WHAT IS REQUIRED. Please copy out the entries until you have copied the line that contains "Column: main.nxml--Target", beginning with the first line.

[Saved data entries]

------------

Paper: PMC9519902
Source: Rummagene, which extracts columns of genes from supplementary tables. Genes are given as human symbols even where the study used another organism, and not in the table's order.

Column: 41419_2022_Article_5238.nxml--Gene_name
Caption: Fig. 2D, proteins without RNA-binding functions according to Uniprot (https://www.uniprot.org/) were neglected. Afterward, the **1**  The binding motifs of the 25 overlapped RBPs and their numbers of matches with ITSN1-E30 RNA sequenceITSN1-E30 RNAHNRNPKPTBP1HNRNPA2B1PABPC1IGF2BP3ELAVL1PABPC4HNRNPCMATR3IGF2BP2HNRNPLHNRNPUHNRNPMHNRNPH1U2AF2YBX1HNRNPFPCBP2SFPQKHDRBS1PCBP1PCBP3FUSSRSF1G3BP2
Genes (25): ELAVL1, FUS, G3BP2, HNRNPA2B1, HNRNPC, HNRNPF, HNRNPH1, HNRNPK, HNRNPL, HNRNPM, HNRNPU, IGF2BP2, IGF2BP3, KHDRBS1, MATR3, PABPC1, PABPC4, PCBP1, PCBP2, PCBP3, PTBP1, SFPQ, SRSF1, U2AF2, YBX1

Column: 41419_2022_5238_MOESM14_ESM.xlsx-Sheet1-Supplementary_Table_S6_Differential_expression_analysis_of_the_25_overlapping_RBPs_between_GBM_and_paired_normal_samples_in_GEPIA; 41419_2022_5238_MOESM13_ESM.xlsx-Sheet1-Supplementary_Table_S5_Differential_expression_analysis_of_the_25_overlapping_RBPs_between_LGG_and_paired_normal_samples_in_GEPIA
Caption: samples was conducted in GEPIA (Fig. 2F, G, details shown in Supplementary Tables S5, **S6**)  Supplementary Table S6
Genes (24): ELAVL1, G3BP2, HNRNPA2B1, HNRNPC, HNRNPF, HNRNPH1, HNRNPK, HNRNPL, HNRNPM, HNRNPU, IGF2BP2, IGF2BP3, KHDRBS1, MATR3, PABPC1, PABPC4, PCBP1, PCBP2, PCBP3, PTBP1, SFPQ, SRSF1, U2AF2, YBX1
Paper: PMC3445812
Gene lists read by software from the paper's tables and supplementary files (Rummagene). Names were converted to human gene symbols, whatever the organism studied; row order is not kept.

Column: main.nxml--Target
Caption: in the purified protein. The result of the auto-phosphorylation experiments can be seen in **Table 5**  Phosphorylation state following in vitro auto-phosphorylation of protein co-expressed with λ-phosphatase. The range is the minimum and maximum number of phosphorylations observed by mass spectrometry, and the modal value is the most highly populated phosphorylation statePLK4Modal value: 1CHEK2Modal value: 0STK24
Genes (7): CHEK2, MAP2K2, MAPK13, MAPK3, MAPK8, OSR1, STK24
Source: Rummagene, which extracts columns of genes from supplementary tables. Genes are given as human symbols even where the study used another organism, and not in the table's order.

Genes (41): AGBL4, APC, ATM, AXIN2, CASP3, CCNA1, CCND2, CDK8, EGFR, ERBB2, ERBB3, ERBB4, ETS2, FGF23, FGF6, FGFR1, FHIT, GMDS, HGF, HNF4A, IGF1R, IGF2, IRS2, KLF5, LRRN3, MACROD2, MAP2K4, MET, MSH2, MYC, NAALAD2, PDE4D, PRKG1, PRKN, PTEN, SMAD3, SMAD4, TCF7L2, TP53, VEGFA, WWOX
Column: NIHMS722223-supplement-7.xlsx-Table_6-Table_6_Adjusted_P_values_for_enrichment_in_selected_copy_number_counts_across_CMS_groups
Caption: of somatic copy number alterations (SCNAs) (Fig. 3a–c and e, Supplementary Tables 5 and **6**)

Genes (213): AARS2, ABCB1, ABL1, ACVR1B, ADAM10, ADCY1, AFDN, AHNAK2, AK9, AKAP9, AKT1, AMPH, ANAPC1, ANKRD12, APAF1, APC, AR, ARHGAP32, ARHGAP35, ARHGEF6, ARID1A, ARID2, ARID5B, ASPM, ASXL1, ATM, ATR, ATRX, AXIN2, B2M, BARD1, BCLAF1, BCOR, BLM, BLTP1, BLTP3B, BRAF, BRCA1, BRCA2, CAD, CASP8, CDC73, CDH1, CDK12, CFH, CHD4, CHD8, CHEK2, CIC, CLIP1, CLTC, CLTCL1, COL18A1, CRTC1, CSDE1, CTCF, CTNNB1, CTNND1, CUL1, CYLD, DHX9, DICER1, DMD, DNMT3A, DOCK2, EGFR, ELF3, EP300, ERBB2, ERBIN, ERCC2, ESR1, EZH2, FANCA, FBN2, FBXO11, FBXW7, FES, FGFR2, FGFR3, FN1, GATA3, GNAS, GOLGA5, GPHN, HGF, HLA-A, HLA-B, HMGXB4, HUWE1, IDH1, IRS2, ITGA6, JAK2, KALRN, KDM5C, KDM6A, KIFC3, KIT, KMT2A, KMT2C, KRAS, LCP1, LEPR, LIFR, LRRK2, LZTR1, MAP2K4, MAP3K1, MAP3K3, MAP3K4, MAPK8IP1, MAST2, MATK, MDC1, MECOM, MED12, MED13, MED17, MEF2A, MLLT10, MLLT3, MMP2, MN1, MTOR, MYB, MYH9, NAV3, NCOA3, NCOA4, NCOR1, NCOR2, NEB, NEDD4L, NF1, NIN, NLRP3, NONO, NOTCH1, NR4A2, NRAS, NSD1, NSD2, NSD3, NUMA1, NUP214, NUP93, NUP98, PABPC1, PBRM1, PCBP1, PCM1, PDGFRA, PHLDA1, PIK3CA, PIK3CG, PIK3R1, PLCG1, PLEC, POTEF, PPP2R1A, PRKCD, PRPF8, PTEN, PTPN11, RAD21, RANBP2, RASA1, RB1, RBMX, RNF213, RNF43, RPGR, RPL22, RXRA, SETD2, SF3B1, SIN3A, SMAD2, SMAD4, SMARCA4, SMC1A, SMC3, SOS1, SPEN, STAT3, SYNE1, TAF1, TBX3, TCF12, TCF7, TCF7L2, TET2, TGFBR2, TGIF1, TJP2, TOP3A, TP53, TP53BP1, TPR, TRIM7, TRIO, TRIP11, TSC2, WRN, WT1, ZFHX3, ZFP36L2, ZMYM2, ZNF132, ZNF300, ZNF814, ZNF91
Column: NIHMS722223-supplement-9.xlsx-Table_8-Table_8_Adjusted_P_values_for_enrichment_in_cancer_drivers_mutations_across_CMS_groups
Caption: found clear enrichment of certain mutations within subtypes (Fig. 3d, Supplementary Tables 5 and **8**)

Paper: PMC4636487
Paper: PMC12709850
Gene lists read by software from the paper's tables and supplementary files (Rummagene). Names were converted to human gene symbols, whatever the organism studied; row order is not kept.

Column: 12864_2025_12299_MOESM2_ESM.xlsx-Tissue_KLKs-Unnamed_5
Genes (15): KLK1, KLK10, KLK11, KLK12, KLK13, KLK14, KLK15, KLK2, KLK3, KLK4, KLK5, KLK6, KLK7, KLK8, KLK9
Column: 41388_2018_488_MOESM1_ESM.xlsx-Cluster_III-1_2
Caption: expressed in the LNCaP–iGFP cells at any timepoint during the experiment (fold change ± **1**)  Supplemental dataset 1 - Clusters
Genes (647): NTRK2, C6orf89, ZNF454, OBSL1, P3H2, ULK1, GPR137C, APOD, CYTH2, RGS11, PRAF2, FOXC1, EPB41L4B, LUZP1, BSN, MRTFB, C1orf52, PCDHB14, CACNA1G, GDPD5, QKI, ERMAP, PINK1, AASS, TXNDC16, LZTS3, ABCC8, HACD1, PCDHB16, PHLDB2, RPL31, CUX2, TIPE3, SPATA20, TUBG2, EFNB2, HOXB5, NTF4, LRRC4C, MAMLD1, DAPK2, ARFGEF1, KDM4D, CELF5, BCAS3, MYL11, P4HA2, FHIT, HLA-DRB1, MAGED2, HOXB7, FAM171A1, DLGAP4, BMF, GPC4, CYB5R2, APLP1, NBL1, ACIN1, RTL8B, PLCB1, SZT2, COLQ, FN1, PARD3, MAML2, ABI3, CD99L2, ARMH1, PITPNM1, MRC2, ZNF713, RRAGB, GSN, GRP, ACSF2, PPM1M, FGGY, KHDC1, ZNRF1, TADA3, UBE2QL1, TLE4, EXOC7, TBX19, TSPAN31, UBQLNL, SOX9, CAP2, FAXC, BPIFB1, NFASC, EFR3B, TMCC3, ING4, IL13RA1, POPDC2, EML3, S100A2, INSYN1, SNCA, HOXB6, GNG7, SGCB, PDPR, TPBGL, ADAMTSL4, COL13A1, DTWD1, FOXO1, CTSO, TP53INP2, NAP1L3, FHDC1, NSG1, YPEL3, HDGFL3, RHBDF1, PLEKHG2, ST3GAL2, CHST11, SCUBE3, DCN, UBE3B, STAC, FKBP1B, PRR16, KDELR3, RHOBTB3, FBXL2, PARM1, RRAS, EMP1, FAT1, NR5A2, PLXNA3, HOXC13, GDF11, NRCAM, CRBN, TLN1, ZNF541, SLC22A15, SNX21, PELI2, ETS2, UST, SMIM14, C1QTNF8, SLC25A24, CD274, KLC1, TTLL3, ZNF513, ITFG2, TMTC1, MXD4, FMO4, DDAH2, TENT5A, GAS1, CRY2, EVL, RTL5, CNPY4, CRMP1, ARHGAP4, MYO18A, MFGE8, LHPP, CMTM3, FZD7, PCDH9, S100A3, TMEM91, CLCF1, ZSCAN18, FST, PLEKHO2, NPB, SLC16A2, THBS4, GPRC5B, VPS39, SCRN2, MAPK7, FBLIM1, LYRM9, HLA-G, PXDC1, ZNF555, EEF2K, NLGN1, PRKCA, IGSF1, RAI2, LRRFIP2, ST8SIA4, SLC29A3, DOCK6, ZNF469, ZSWIM6, TTC28, SMAD7, BEX1, BMP1, RBM24, ROR2, ANKS1B, ZBTB47, FAM20C, ANO7, MR1, SH3TC1, ELF4, ARHGAP20, PKD2, TSPOAP1, CLASRP, ARRDC2, SPARCL1, CHRNA3, GLI3, ZNF572, PCDHB8, BMERB1, NOTCH4, NISCH, SYDE1, HOXC9, CUEDC1, APCDD1, DDX17, NELL2, HLA-E, GPSM1, COL6A2, ARHGEF40, ENC1, EHBP1L1, ELAPOR2, CCDC102A, RECK, SLC22A4, TBX3, NDUFAF4, DHH, HR, PLXDC2, CRTC3, CD2BP2, PHF21B, ANTXR1, DOCK4, MAN2C1, WLS, LRRN1, VPS9D1, NCALD, TYRP1, SETBP1, COL23A1, APBB2, SH3BGRL3, RORA, APBB3, MAGED1, COL6A1, CCL26, TRPV4, POLR3C, CRIP1, SDC3, TBC1D1, ATAT1, RBPMS, CHRD, RMDN1, SPRED1, SLC39A13, USP11, MID1, S100A10, SHFL, RELN, FKBP10, NTN4, PCDHB9, HDAC5, FOSL2, PDLIM7, ZNF135, RABGEF1, NEURL2, OSBPL10, APC2, SERPINH1, MYLK, SELENBP1, IFT46, SYNGR1, DISC1, N4BP1, TNNT1, LRP2BP, DPYSL2, ARHGEF6, MDFIC, IFI6, TSC22D1, ELOVL4, FAM149A, FAM43B, SEMA6D, SEZ6L2, PREX2, DCAF5, ADGRB2, GPC1, ZSCAN26, PKDCC, RIMS1, HLA-DRA, ALDH2, TPBG, PRB3, CNNM2, MIIP, KDM4A, PSAP, PLP2, NRTN, NICN1, TBX2, OSMR, MCAM, CPNE5, LTBP3, ANKRD16, NECTIN3, FERMT2, TLE2, AS3MT, COLGALT2, SSTR2, SVEP1, SPPL3, RTN1, TCF7L2, DNAJC18, RGS2, ST3GAL3, KLF4, SYNGR4, TRIP6, ABTB1, HTRA1, ANXA6, TNFRSF10C, FNDC5, DMKN, SFRP1, ZSCAN9, CD302, DNAJB5, RBFOX3, CHST2, ATOH8, IL34, CITED2, EVA1B, C6orf118, MATN3, NANOS1, IRAG1, LMCD1, S1PR2, TAB2, PCDHB7, TRIM29, TNFRSF1B, MSX1, DOK4, PCNX1, SMPD3, NEO1, TBL1Y, NR1D2, SELENOM, EGFLAM, PCDHB15, PTOV1, SCARA3, PITPNC1, LENG8, FBXL7, LATS2, SRGAP1, FAM133A, AFAP1L2, ZRANB1, MARCKS, GAB1, SLC41A1, MTURN, RTL8C, PRRT2, PCDHB13, ANXA1, SANBR, PCED1A, EMID1, FAM43A, ZC3H12B, TRAF6, GLB1L, SLC35A2, ANTXR2, NUDT10, CENPV, WWC2, SBSPON, LEF1, MAP1LC3A, TGFBR2, GARRE1, ARHGEF25, MACO1, ZNF503, FNDC4, ARID5B, CPQ, VAMP1, KCTD7, PLEKHH2, SH3KBP1, SDC2, PIGT, CHST3, SH3RF3, CALCOCO1, CHN1, UNC5B, THSD7A, SNCAIP, RABGAP1L, CDH23, DENND5A, MMP16, SNAP47, MINDY1, CDC42EP1, PHF19, OSBPL6, HRCT1, AKAP13, MYL6B, SH3BGRL, KCNC4, PCDHB10, KAZALD1, ATP10D, AGPAT1, PNCK, NTNG1, ETNK2, RAB3IL1, CNN2, SEC14L2, PTPRG, CIB2, SCRN1, PIAS3, LMO1, TBCK, CCDC71L, SPTBN1, LMNA, RARG, ANKRD6, FREM1, AP5Z1, FBLN7, MSN, PLCG1, RALGPS2, CBLN2, COQ10A, ASPA, PGAP1, THNSL2, BACH1, BRINP1, DTX3, SCHIP1, GALNT10, WASF1, RCOR3, IGFBP5, TP53I3, TBC1D10A, CASQ1, SHC2, DIP2C, RILPL1, SYNM, COL5A1, APBB1, PPIC, TCTN1, CYP2C9, NICOL1, PCSK5, HEG1, PSORS1C1, MARK4, TBC1D13, CDYL2, APPL2, CDKN1C, FLNA, USF1, ST8SIA2, OSBPL7, TMEM86A, MAPRE2, KLF12, FKBP9, PALLD, IRX5, GPRC5C, IRS1, NR3C1, ENOX1, ORAI3, LHFPL2, EBF4, TPM1, TGFB3, RSPO4, OLFM1, HLX, SMARCC2, IFITM3, SYT17, CD68, ANO2, CMTR1, B3GAT1, AK5, MAP6D1, SCN8A, ASAP3, ATP11C, FZD2, GRIK2, JDP2, MAN1A2, OCRL, SRGAP2, VSIG10L, TRAF3IP2, TSPAN3, SLC22A17, RFTN1, PAPSS1, NMB, ZFTRAF1, PCDHB2, TEAD1, CD276, HMG20A, PARP3, BMP6, RHOBTB1, GATA6, MTMR10, PIAS1, MSRB3, DCBLD2, SLC35E2B, C1R, PGM1, ST3GAL6, ACOX2, GLIPR1L2, HOGA1, IFITM2, JADE2, PCDHB11, IHH, SIRT1, FAM13B, HLA-C, SERPINE2, PNMA2, NFIB, FGF13, MORN5, ERP27, LIMS2, FAM47E-STBD1, SAP30L, LAMB1, SHISA4, FHL1, ST7, DYRK1B, SCARF2, ITM2C, MAPK8IP3, PCDHB12, CCSER2, RASGEF1A, RCBTB2, CTSB, AXIN2, CSF1R, CNTLN, SLCO2A1, HLA-B, MAN2B1, CRISPLD1, ARHGAP23, IL11RA, DST, LRRTM1, PRPH, TSPAN5, FOXD1, CENPT, HLA-DMA, TRPC1, TUBB6, NRP1, PPP1R15A, FYN, FXR1, GNAI2, VIPR2, NGFR, MEF2A, TAFA2, SESTD1, ARRDC3, KCNMB4, JARID2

------------

RESPONSE TO THIS EXERCISE.
Paper: PMC9519902
Source: Rummagene, which extracts columns of genes from supplementary tables. Genes are given as human symbols even where the study used another organism, and not in the table's order.

Column: 41419_2022_Article_5238.nxml--Gene_name
Caption: Fig. 2D, proteins without RNA-binding functions according to Uniprot (https://www.uniprot.org/) were neglected. Afterward, the **1**  The binding motifs of the 25 overlapped RBPs and their numbers of matches with ITSN1-E30 RNA sequenceITSN1-E30 RNAHNRNPKPTBP1HNRNPA2B1PABPC1IGF2BP3ELAVL1PABPC4HNRNPCMATR3IGF2BP2HNRNPLHNRNPUHNRNPMHNRNPH1U2AF2YBX1HNRNPFPCBP2SFPQKHDRBS1PCBP1PCBP3FUSSRSF1G3BP2
Genes (25): ELAVL1, FUS, G3BP2, HNRNPA2B1, HNRNPC, HNRNPF, HNRNPH1, HNRNPK, HNRNPL, HNRNPM, HNRNPU, IGF2BP2, IGF2BP3, KHDRBS1, MATR3, PABPC1, PABPC4, PCBP1, PCBP2, PCBP3, PTBP1, SFPQ, SRSF1, U2AF2, YBX1

Column: 41419_2022_5238_MOESM14_ESM.xlsx-Sheet1-Supplementary_Table_S6_Differential_expression_analysis_of_the_25_overlapping_RBPs_between_GBM_and_paired_normal_samples_in_GEPIA; 41419_2022_5238_MOESM13_ESM.xlsx-Sheet1-Supplementary_Table_S5_Differential_expression_analysis_of_the_25_overlapping_RBPs_between_LGG_and_paired_normal_samples_in_GEPIA
Caption: samples was conducted in GEPIA (Fig. 2F, G, details shown in Supplementary Tables S5, **S6**)  Supplementary Table S6
Genes (24): ELAVL1, G3BP2, HNRNPA2B1, HNRNPC, HNRNPF, HNRNPH1, HNRNPK, HNRNPL, HNRNPM, HNRNPU, IGF2BP2, IGF2BP3, KHDRBS1, MATR3, PABPC1, PABPC4, PCBP1, PCBP2, PCBP3, PTBP1, SFPQ, SRSF1, U2AF2, YBX1
Paper: PMC3445812
Gene lists read by software from the paper's tables and supplementary files (Rummagene). Names were converted to human gene symbols, whatever the organism studied; row order is not kept.

Column: main.nxml--Target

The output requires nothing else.